Jeno sudah bercerita tentang pengalamannya di lantai 2, serta pentingnya ketenangan bahkan di situasi yang tidak memungkinkan. Jeno bilang, jatuh dari balkon mengajarinya sesuatu dan yah, Renjun harus mengakui peristiwa nyaris mati ini juga memberinya pelajaran berharga; jangan kehilangan fokus saat berkendara!
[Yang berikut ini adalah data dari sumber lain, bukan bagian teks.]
EMBL GEMs Sphingobacterium thalpophilum DSM 11723: Transport, Outer Membrane
Organism: Sphingobacterium thalpophilum DSM 11723
19 reactions and 5 genes.
The model file names no subsystems; reactions are grouped by the subsystem or pathway that their identifiers have in BiGG, VMH, KEGG or MetaCyc.

- 3-Oxoadipate [extracellular space] ⇌ 3-Oxoadipate [periplasm]. 3OXOADPt LPAREN ex RPAREN, no gene assigned.
- 4-Hydroxybenzaldehyde [extracellular space] ⇌ 4-Hydroxybenzaldehyde [periplasm]. 4-hydroxybenzaldehyde transport via diffusion (extracellular to periplasm), encoded by FGL37_RS19530 [WP_028069485_1] or FGL37_RS02815 [WP_028071336_1].
- Arsenate [extracellular space] ⇌ Arsenate [periplasm]. Arsenate transporter (extracellular to periplasm), encoded by FGL37_RS19530 [WP_028069485_1] or FGL37_RS02815 [WP_028071336_1].
- Benzoate [extracellular space] ⇌ Benzoate [periplasm]. Benzoate transport via diffusion (extracellular to periplasm), encoded by FGL37_RS19530 [WP_028069485_1] or FGL37_RS02815 [WP_028071336_1].
- Choline sulfate [extracellular space] ⇌ Choline sulfate [periplasm]. CHOLS LPAREN ex RPAREN, encoded by cysM [WP_028072385_1].
- Dodecanoate (n-C12:0) [extracellular space] → Dodecanoate (n-C12:0) [periplasm]. Fatty acid (dodecanoate) transport via facilitated irreversible diffusion (extracellular to periplasm), encoded by FGL37_RS09725 [WP_028071897_1].
- Guanine [extracellular space] ⇌ Guanine [periplasm]. Guanine transport via diffusion (extracellular to periplasm), encoded by FGL37_RS19530 [WP_028069485_1] or FGL37_RS02815 [WP_028071336_1].
- Hexadecanoate (n-C16:0) [extracellular space] → Hexadecanoate (n-C16:0) [periplasm]. Hexadecanoate transport via facilitated irreversible diffusion (extracellular to periplasm), encoded by FGL37_RS09725 [WP_028071897_1].
- Hexadecenoate (n-C16:1) [extracellular space] → Hexadecenoate (n-C16:1) [periplasm]. Hexadecenoate transport via facilitated irreversible diffusion (extracellular to periplasm), encoded by FGL37_RS09725 [WP_028071897_1].
- 4-Hydroxyphenylacetate [extracellular space] ⇌ 4-Hydroxyphenylacetate [periplasm]. 4-hydroxyphenylacetate transport via diffusion (extracellular to periplasm), encoded by FGL37_RS15400 [WP_028069133_1].
- Isobutyrate [extracellular space] ⇌ Isobutyrate [periplasm]. Isobutyrate transport via diffusion (extracellular to periplasm), encoded by FGL37_RS19530 [WP_028069485_1] or FGL37_RS02815 [WP_028071336_1].
- KDO(2)-lipid IV(A) [periplasm] → KDO(2)-lipid IV(A) [extracellular space]. KDO(2)-lipid IV A transport via vector (periplasm to extracellular), no gene assigned.
- Octadecanoate (n-C18:0) [extracellular space] → Octadecanoate (n-C18:0) [periplasm]. Octadecanoate transport via facilitated irreversible diffusion (extracellular to periplasm), encoded by FGL37_RS09725 [WP_028071897_1].
- Octadecenoate (n-C18:1) [extracellular space] → Octadecenoate (n-C18:1) [periplasm]. Octadecenoate (n-C18:1) transport via facilitated irreversible diffusion (extracellular to periplasm), encoded by FGL37_RS09725 [WP_028071897_1].
- Oxalate [extracellular space] ⇌ Oxalate [periplasm]. Oxalate:Formate antiporter (extracellular to periplasm), encoded by FGL37_RS19530 [WP_028069485_1] or FGL37_RS02815 [WP_028071336_1].
- Protoheme [periplasm] → Protoheme [extracellular space]. Protoheme transport irreversible out via diffusion (periplasm to extracellular), no gene assigned.
- Toluene [extracellular space] ⇌ Toluene [periplasm]. Toluene  outer membrane porin transport, encoded by FGL37_RS19530 [WP_028069485_1] or FGL37_RS02815 [WP_028071336_1].
- Tetradecanoate (n-C14:0) [extracellular space] → Tetradecanoate (n-C14:0) [periplasm]. Tetradecanoate transport via facilitated irreversible diffusion (extracellular to periplasm), encoded by FGL37_RS09725 [WP_028071897_1].
- Tetradecenoate (n-C14:1) [extracellular space] → Tetradecenoate (n-C14:1) [periplasm]. Tetradecenoate transport via facilitated irreversible diffusion (extracellular to periplasm), encoded by FGL37_RS09725 [WP_028071897_1].

Genes: FGL37_RS19530, FGL37_RS02815, cysM, FGL37_RS09725, FGL37_RS15400
# RNA processing > pre-mRNA splicing > U2-type-intron-specific major spliceosome

Organism: Aquilegia oxysepala
Source: MapMan bin assignment (PLAZA 5.0)

RNA processing > pre-mRNA splicing > U2-type-intron-specific major spliceosome > U1 small nuclear ribonucleoprotein particle (snRNP) (14):
Aqoxy3G02990_Aqoxy3G02991, Aqoxy2G03146, Aqoxy6G02485, Aqoxy7G00756, Aqoxy2G03747, Aqoxy3G04280, Aqoxy5G00765, Aqoxy1G00259, Aqoxy5G01657, Aqoxy7G02303, Aqoxy2G04143, Aqoxy1G01843, Aqoxy7G01221, Aqoxy5G03774

RNA processing > pre-mRNA splicing > U2-type-intron-specific major spliceosome > U2 small nuclear ribonucleoprotein particle (snRNP) (41):
Aqoxy1G00640, Aqoxy1G00953, Aqoxy1G00994, Aqoxy1G00997, Aqoxy1G01000, Aqoxy1G01024, Aqoxy1G01543, Aqoxy1G01641, Aqoxy1G02543, Aqoxy2G00351, Aqoxy2G00401, Aqoxy2G00402, Aqoxy2G00855, Aqoxy2G01428, Aqoxy2G01430, Aqoxy2G01520, Aqoxy2G01650, Aqoxy2G04103, Aqoxy385s001, Aqoxy3G01420, Aqoxy3G01715, Aqoxy3G02504, Aqoxy3G03900, Aqoxy4G02180, Aqoxy4G02524,
Aqoxy5G00583, Aqoxy5G00733, Aqoxy5G00765, Aqoxy5G01673, Aqoxy5G01678, Aqoxy5G03555, Aqoxy5G03819, Aqoxy6G00025, Aqoxy6G01047, Aqoxy6G03040, Aqoxy7G00376, Aqoxy7G00827, Aqoxy7G01746, Aqoxy7G01777, Aqoxy7G03347, Aqoxy7G03613

RNA processing > pre-mRNA splicing > U2-type-intron-specific major spliceosome > U4/U6 small nuclear ribonucleoprotein particle (snRNP) (8):
Aqoxy3G03805 Aqoxy3G00063 Aqoxy1G00798 Aqoxy2G01568 Aqoxy1G01978 Aqoxy5G00737 Aqoxy1G03248 Aqoxy3G02968

RNA processing > pre-mRNA splicing > U2-type-intron-specific major spliceosome > U5 small nuclear ribonucleoprotein particle (snRNP) (10):
Aqoxy2G03921, Aqoxy6G02479, Aqoxy3G02657, Aqoxy4G02565, Aqoxy4G03253, Aqoxy180s006, Aqoxy3G03781, Aqoxy2G01527, Aqoxy5G02841, Aqoxy6G02460

RNA processing > pre-mRNA splicing > U2-type-intron-specific major spliceosome > U4/U6 U5 small nuclear ribonucleoprotein particle (snRNP) (7):
Aqoxy1G01978 Aqoxy2G00839 Aqoxy2G01568 Aqoxy3G02484 Aqoxy4G02482 Aqoxy5G01269 Aqoxy7G03025

Identifier: 16.2.1
Parent terms: is a RNA processing > pre-mRNA splicing
Child terms with annotated genes: RNA processing > pre-mRNA splicing > U2-type-intron-specific major spliceosome > U1 small nuclear ribonucleoprotein particle (snRNP) (14); RNA processing > pre-mRNA splicing > U2-type-intron-specific major spliceosome > U2 small nuclear ribonucleoprotein particle (snRNP) (41); RNA processing > pre-mRNA splicing > U2-type-intron-specific major spliceosome > U4/U6 small nuclear ribonucleoprotein particle (snRNP) (8); RNA processing > pre-mRNA splicing > U2-type-intron-specific major spliceosome > U5 small nuclear ribonucleoprotein particle (snRNP) (10); RNA processing > pre-mRNA splicing > U2-type-intron-specific major spliceosome > U4/U6 U5 small nuclear ribonucleoprotein particle (snRNP) (7)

Perlahan-lahan, Renjun bangkit dengan bertumpu pada lututnya. Ditendangnya bodi motor yang menjepit sebelah kakinya. Kulit lengannya tampak mengelupas akibat bergesekan dengan aspal dan astaga, demi semua planet di alam semesta, rasanya perih sekali!

Sambil mengerang dan terpincang-pincang, tak bisa merasa lebih menyedihkan dari ini, Renjun mengambil pistolnya yang terlempar bersama tongkat besi Grace. Dalam hati dia berdoa senjatanya tidak rusak meski ia tidak tahu kondisi macam apa yang bisa merusak senjata sekelas Glock yang mendunia.
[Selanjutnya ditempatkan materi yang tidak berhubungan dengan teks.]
Benzoate degradation
- CoA + 3-Oxoadipyl-CoA -> Acetyl-CoA + Succinyl-CoA in the cytosol. 3-oxoadipyl-CoA thiolase (EC 2.3.1.174), encoded by RUA4292_RS04445 or RUA4292_RS17820.

Propanoate metabolism
- ATP + CoA + Propionate (n-C3:0) -> AMP + Propanoyl-CoA + Diphosphate in the cytosol. Acetyl-CoA synthase (propionate) (EC 6.2.1.17), encoded by prpE or RUA4292_RS22455.
- ATP + Bicarbonate + Propanoyl-CoA -> ADP + H+ + (S)-Methylmalonyl-CoA + Phosphate in the cytosol. Propionyl-CoA carboxylase (EC 6.4.1.3), encoded by RUA4292_RS06355.

Nucleotides
- DAMP + DATP <-> 2 DADP in the cytosol. Adenylate kinase (d form), encoded by RUA4292_RS11540.
- ATP + H+ + Sulfate -> Adenosine 5'-phosphosulfate + Diphosphate in the cytosol. Sulfate adenylyltransferase (EC 2.7.7.4), encoded by RUA4292_RS01380.

Purine metabolism (De novo)
- 5-amino-1-(5-phospho-D-ribosyl)imidazole + ATP + CO2 + H2O -> 5-amino-1-(5-phospho-D-ribosyl)imidazole-4-carboxylate + ADP + 2 H+ + Phosphate in the cytosol. Phosphoribosylaminoimidazole carboxylase  ATP dependent, encoded by RUA4292_RS01425 and purE.

IMP Biosynthesis
- 5-amino-1-(5-phospho-D-ribosyl)imidazole + CO2 <-> 5-amino-1-(5-phospho-D-ribosyl)imidazole-4-carboxylate + H+ in the cytosol. Phosphoribosylaminoimidazole carboxylase (EC 4.1.1.21), encoded by RUA4292_RS01425 and purE.

Stickland Reaction
- 2-Oxoglutarate + D-Alanine <-> D-Glutamate + Pyruvate in the cytosol. D-alanine transaminase (EC 2.6.1.21), encoded by RUA4292_RS18990.

Redox Metabolism
- Hydrogen peroxide + Methanol -> Formaldehyde + 2 H2O in the cytosol. Peroxidase (multiple substrates) (EC 1.11.1.7), encoded by katG.
- Formaldehyde + H2O + NAD+ -> Formate + 2 H+ + NADH in the cytosol. Aldehyde dehydrogenase  formaldehyde  NAD (EC 1.2.1.46), encoded by RUA4292_RS07650 or RUA4292_RS21470.

Sulfur metabolism
- Adenosine 5'-phosphosulfate + Reduced thioredoxin -> AMP + 2 H+ + Sulfite + Oxidized thioredoxin in the cytosol. Adenosine 5'-phosphosulfate reductase; (EC 1.8.4.10), encoded by RUA4292_RS12195.
- Reduced FMN + O2 + Taurine -> Aminoacetaldehyde + FMN + H+ + H2O + Sulfite in the cytosol. FMNH2 dependent monooxygenase, encoded by RUA4292_RS22765.

Glycine, serine and threonine metabolism
- Betaine aldehyde + H2O + NAD+ -> Glycine betaine + 2 H+ + NADH in the cytosol. Betaine-aldehyde dehydrogenase (EC 1.2.1.8), encoded by RUA4292_RS05670 or betB.
- Glycine + H+ + Lipoylprotein -> CO2 + S Aminomethyldihydrolipoylprotein in the cytosol. Glycine-cleavage complex (EC 1.4.4.2), no gene assigned.

Alternate Carbon and Nitrogen source, Amines and Polyamines Metabolism
- Betaine aldehyde + H2O + NADP+ -> Glycine betaine + 2 H+ + NADPH in the cytosol. Betaine-aldehyde dehydrogenase (EC 1.2.1.8), encoded by RUA4292_RS05670 or betB.
- H2O + Choline sulfate -> Choline + H+ + Sulfate in the cytosol. CHOLINE-SULFATASE-RXN (EC 3.1.6.6), encoded by WP_082637160.1.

"Sialan kamu." Renjun dipenuhi kemarahan yang bersifat 2 arah; pada dirinya yang tidak berhati-hati, dan zombie tolol yang sudah menghalangi. "Sialan kalian semua!"

Dor! Dor! Dor!

Dia menghancurkan kepala zombie itu, dan zombie-zombie lain yang kiranya menduga bisa berpesta setelah mendengar suara kendaraannya yang jatuh.

Tidak akan. Matilah kalian, makhluk-makhluk rendahan.

Tindakannya mungkin kurang bijaksana, namun Renjun terlalu lelah, terlalu lemah, dan terlalu kesakitan untuk bertarung memakai pisau atau tongkat. Setiap menit, lukanya terasa semakin menyakitkan一bukan kondisi ideal untuk menggerakkan tangannya terlalu banyak.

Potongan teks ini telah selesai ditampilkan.